One subsystem of SRR9220670.asm1 (Gibbons-Lab/2021_microbiome_course_data), a genome-scale metabolic model of an organism or community that the file does not name: 5 reactions and 2 genes.
The model file names no subsystems; reactions are grouped by the subsystem or pathway that their identifiers have in BiGG, VMH, KEGG or MetaCyc.

reaction | equation | compartment | EC | gene rule | PMID
Geranylgeranyltranstransferase | Geranylgeranyl diphosphate + Isopentenyl diphosphate => All trans Pentaprenyl diphosphate + Diphosphate | cytosol | 2.5.1.81 | k141_29_81 | -
Trans pentaprenyltranstransferase | Isopentenyl diphosphate + All trans Pentaprenyl diphosphate => All trans Hexaprenyl diphosphate + Diphosphate | cytosol | 2.5.1.- | k141_29_81 | -
Hydroxymethylglutaryl-CoA lyase | Hydroxymethylglutaryl CoA => Acetoacetate + Acetyl-CoA | cytosol | 4.1.3.4 | - | -
MECDPDH4E | 2-C-methyl-D-erythritol 2,4-cyclodiphosphate + Reduced ferredoxin + H+ <=> Oxidized ferredoxin + 1-hydroxy-2-methyl-2-(E)-butenyl 4-diphosphate + H2O | cytosol | - | k141_29_26 | -
2C-methyl-D-erythritol 2,4 cyclodiphosphate dehydratase | 2-C-methyl-D-erythritol 2,4-cyclodiphosphate + Nicotinamide adenine dinucleotide phosphate - reduced => 1-hydroxy-2-methyl-2-(E)-butenyl 4-diphosphate + H2O + Nicotinamide adenine dinucleotide phosphate | cytosol | - | k141_29_26 | -

Subsystem: Terpenoid backbone biosynthesis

## Prompt
For every line above that includes the word "model", return the line.

## Task response
One subsystem of SRR9220670.asm1 (Gibbons-Lab/2021_microbiome_course_data), a genome-scale metabolic model of an organism or community that the file does not name: 5 reactions and 2 genes.
The model file names no subsystems; reactions are grouped by the subsystem or pathway that their identifiers have in BiGG, VMH, KEGG or MetaCyc.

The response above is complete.